(Data records)
※ ※ ※

10. sn-2 acyl-lipid omega-3 desaturase, chloroplastic, EC 1.14.19.35
   O2, oxygen [chloroplast] + 2 H+, proton [chloroplast] + 2 Reduced ferredoxin [chloroplast] + [GL0501] MGDG(16:0/16:2(7Z,10Z)) [chloroplastMembrane] + 69.0637 prot_G01236 [chloroplast] → 2 H2O, water [chloroplast] + 2 Oxidized ferredoxin [chloroplast] + [GL0501] MGDG(16:0/16:3(7Z,10Z,13Z)) [chloroplastMembrane]
   Genes: ATws_4_5G14330

11. palmitoyl-(glycerolipid) 7-desaturase, EC 1.14.19.42
   O2, oxygen [chloroplast] + 2 H+, proton [chloroplast] + 2 Reduced ferredoxin [chloroplast] + [GL0501] MGDG(18:1(9Z)/16:0), prokaryotic [chloroplastMembrane] + 58.6095 prot_G00709 [chloroplast] → 2 H2O, water [chloroplast] + 2 Oxidized ferredoxin [chloroplast] + [GL0501] MGDG(18:1(9Z)/16:1(7Z)), prokaryotic [chloroplastMembrane]
   Genes: ATws_4_3G24990

12. omega-6 fatty acid desaturase, chloroplastic, EC 1.14.19.23
   O2, oxygen [chloroplast] + 2 H+, proton [chloroplast] + 2 Reduced ferredoxin [chloroplast] + [GL0501] MGDG(18:1(9Z)/16:1(7Z)), prokaryotic [chloroplastMembrane] + 91.6688 prot_G01071 [chloroplast] → 2 H2O, water [chloroplast] + 2 Oxidized ferredoxin [chloroplast] + [GL0501] MGDG(18:2(9Z,12Z)/16:1(7Z)), prokaryotic [chloroplastMembrane]
   Genes: ATws_4_4G38240

13. omega-6 fatty acid desaturase, chloroplastic, EC 1.14.19.23
   O2, oxygen [chloroplast] + 2 H+, proton [chloroplast] + 2 Reduced ferredoxin [chloroplast] + [GL0501] MGDG(18:2(9Z,12Z)/16:1(7Z)), prokaryotic [chloroplastMembrane] + 91.6688 prot_G01071 [chloroplast] → 2 H2O, water [chloroplast] + 2 Oxidized ferredoxin [chloroplast] + [GL0501] MGDG(18:2(9Z,12Z)/16:2(7Z,10Z)), prokaryotic [chloroplastMembrane]
   Genes: ATws_4_4G38240

14. sn-2 acyl-lipid omega-3 desaturase, chloroplastic, EC 1.14.19.35
   O2, oxygen [chloroplast] + 2 H+, proton [chloroplast] + 2 Reduced ferredoxin [chloroplast] + [GL0501] MGDG(18:2(9Z,12Z)/16:2(7Z,10Z)), prokaryotic [chloroplastMembrane] + 70.4346 prot_G00785 [chloroplast] → 2 H2O, water [chloroplast] + 2 Oxidized ferredoxin [chloroplast] + [GL0501] MGDG(18:2(9Z,12Z)/16:3(7Z,10Z,13Z)), prokaryotic [chloroplastMembrane]
   Genes: ATws_4_3G20040

15. sn-2 acyl-lipid omega-3 desaturase, chloroplastic, EC 1.14.19.35
   O2, oxygen [chloroplast] + 2 H+, proton [chloroplast] + 2 Reduced ferredoxin [chloroplast] + [GL0501] MGDG(18:2(9Z,12Z)/16:3(7Z,10Z,13Z)), prokaryotic [chloroplastMembrane] + 70.4346 prot_G00785 [chloroplast] → 2 H2O, water [chloroplast] + 2 Oxidized ferredoxin [chloroplast] + [GL0501] MGDG(18:3(9Z,12Z,15Z)/16:3(7Z,10Z,13Z)), prokaryotic [chloroplastMembrane]
   Genes: ATws_4_3G20040

16. sn-2 acyl-lipid omega-3 desaturase, chloroplastic, EC 1.14.19.35
   O2, oxygen [chloroplast] + 2 H+, proton [chloroplast] + 2 Reduced ferredoxin [chloroplast] + [GL0501] MGDG(18:2(9Z,12Z)/16:3(7Z,10Z,13Z)), prokaryotic [chloroplastMembrane] + 69.0637 prot_G01236 [chloroplast] → 2 H2O, water [chloroplast] + 2 Oxidized ferredoxin [chloroplast] + [GL0501] MGDG(18:3(9Z,12Z,15Z)/16:3(7Z,10Z,13Z)), prokaryotic [chloroplastMembrane]
   Genes: ATws_4_5G14330

17. sn-2 acyl-lipid omega-3 desaturase, chloroplastic, EC 1.14.19.35
   O2, oxygen [chloroplast] + 2 H+, proton [chloroplast] + 2 Reduced ferredoxin [chloroplast] + [GL0501] MGDG(18:2(9Z,12Z)/16:2(7Z,10Z)), prokaryotic [chloroplastMembrane] + 69.0637 prot_G01236 [chloroplast] → 2 H2O, water [chloroplast] + 2 Oxidized ferredoxin [chloroplast] + [GL0501] MGDG(18:2(9Z,12Z)/16:3(7Z,10Z,13Z)), prokaryotic [chloroplastMembrane]
   Genes: ATws_4_5G14330

18. sn-2 acyl-lipid omega-3 desaturase, chloroplastic, EC 1.14.19.35
   O2, oxygen [chloroplast] + 2 H+, proton [chloroplast] + 2 Reduced ferredoxin [chloroplast] + [GL0501] MGDG(18:2(9Z,12Z)/16:2(7Z,10Z)), prokaryotic [chloroplastMembrane] + 70.4346 prot_G00785 [chloroplast] → 2 H2O, water [chloroplast] + 2 Oxidized ferredoxin [chloroplast] + [GL0501] MGDG(18:3(9Z,12Z,15Z)/16:2(7Z,10Z)), prokaryotic [chloroplastMembrane]
   Genes: ATws_4_3G20040

19. sn-2 acyl-lipid omega-3 desaturase, chloroplastic, EC 1.14.19.35
   O2, oxygen [chloroplast] + 2 H+, proton [chloroplast] + 2 Reduced ferredoxin [chloroplast] + [GL0501] MGDG(18:3(9Z,12Z,15Z)/16:2(7Z,10Z)), prokaryotic [chloroplastMembrane] + 70.4346 prot_G00785 [chloroplast] → 2 H2O, water [chloroplast] + 2 Oxidized ferredoxin [chloroplast] + [GL0501] MGDG(18:3(9Z,12Z,15Z)/16:3(7Z,10Z,13Z)), prokaryotic [chloroplastMembrane]
   Genes: ATws_4_3G20040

※ ※ ※

Copy the entries above exactly, but only from the line holding "17. sn-2 acyl-lipid" through the line holding "19. sn-2 acyl-lipid", both included.

* **Task response**:
17. sn-2 acyl-lipid omega-3 desaturase, chloroplastic, EC 1.14.19.35
   O2, oxygen [chloroplast] + 2 H+, proton [chloroplast] + 2 Reduced ferredoxin [chloroplast] + [GL0501] MGDG(18:2(9Z,12Z)/16:2(7Z,10Z)), prokaryotic [chloroplastMembrane] + 69.0637 prot_G01236 [chloroplast] → 2 H2O, water [chloroplast] + 2 Oxidized ferredoxin [chloroplast] + [GL0501] MGDG(18:2(9Z,12Z)/16:3(7Z,10Z,13Z)), prokaryotic [chloroplastMembrane]
   Genes: ATws_4_5G14330

18. sn-2 acyl-lipid omega-3 desaturase, chloroplastic, EC 1.14.19.35
   O2, oxygen [chloroplast] + 2 H+, proton [chloroplast] + 2 Reduced ferredoxin [chloroplast] + [GL0501] MGDG(18:2(9Z,12Z)/16:2(7Z,10Z)), prokaryotic [chloroplastMembrane] + 70.4346 prot_G00785 [chloroplast] → 2 H2O, water [chloroplast] + 2 Oxidized ferredoxin [chloroplast] + [GL0501] MGDG(18:3(9Z,12Z,15Z)/16:2(7Z,10Z)), prokaryotic [chloroplastMembrane]
   Genes: ATws_4_3G20040

19. sn-2 acyl-lipid omega-3 desaturase, chloroplastic, EC 1.14.19.35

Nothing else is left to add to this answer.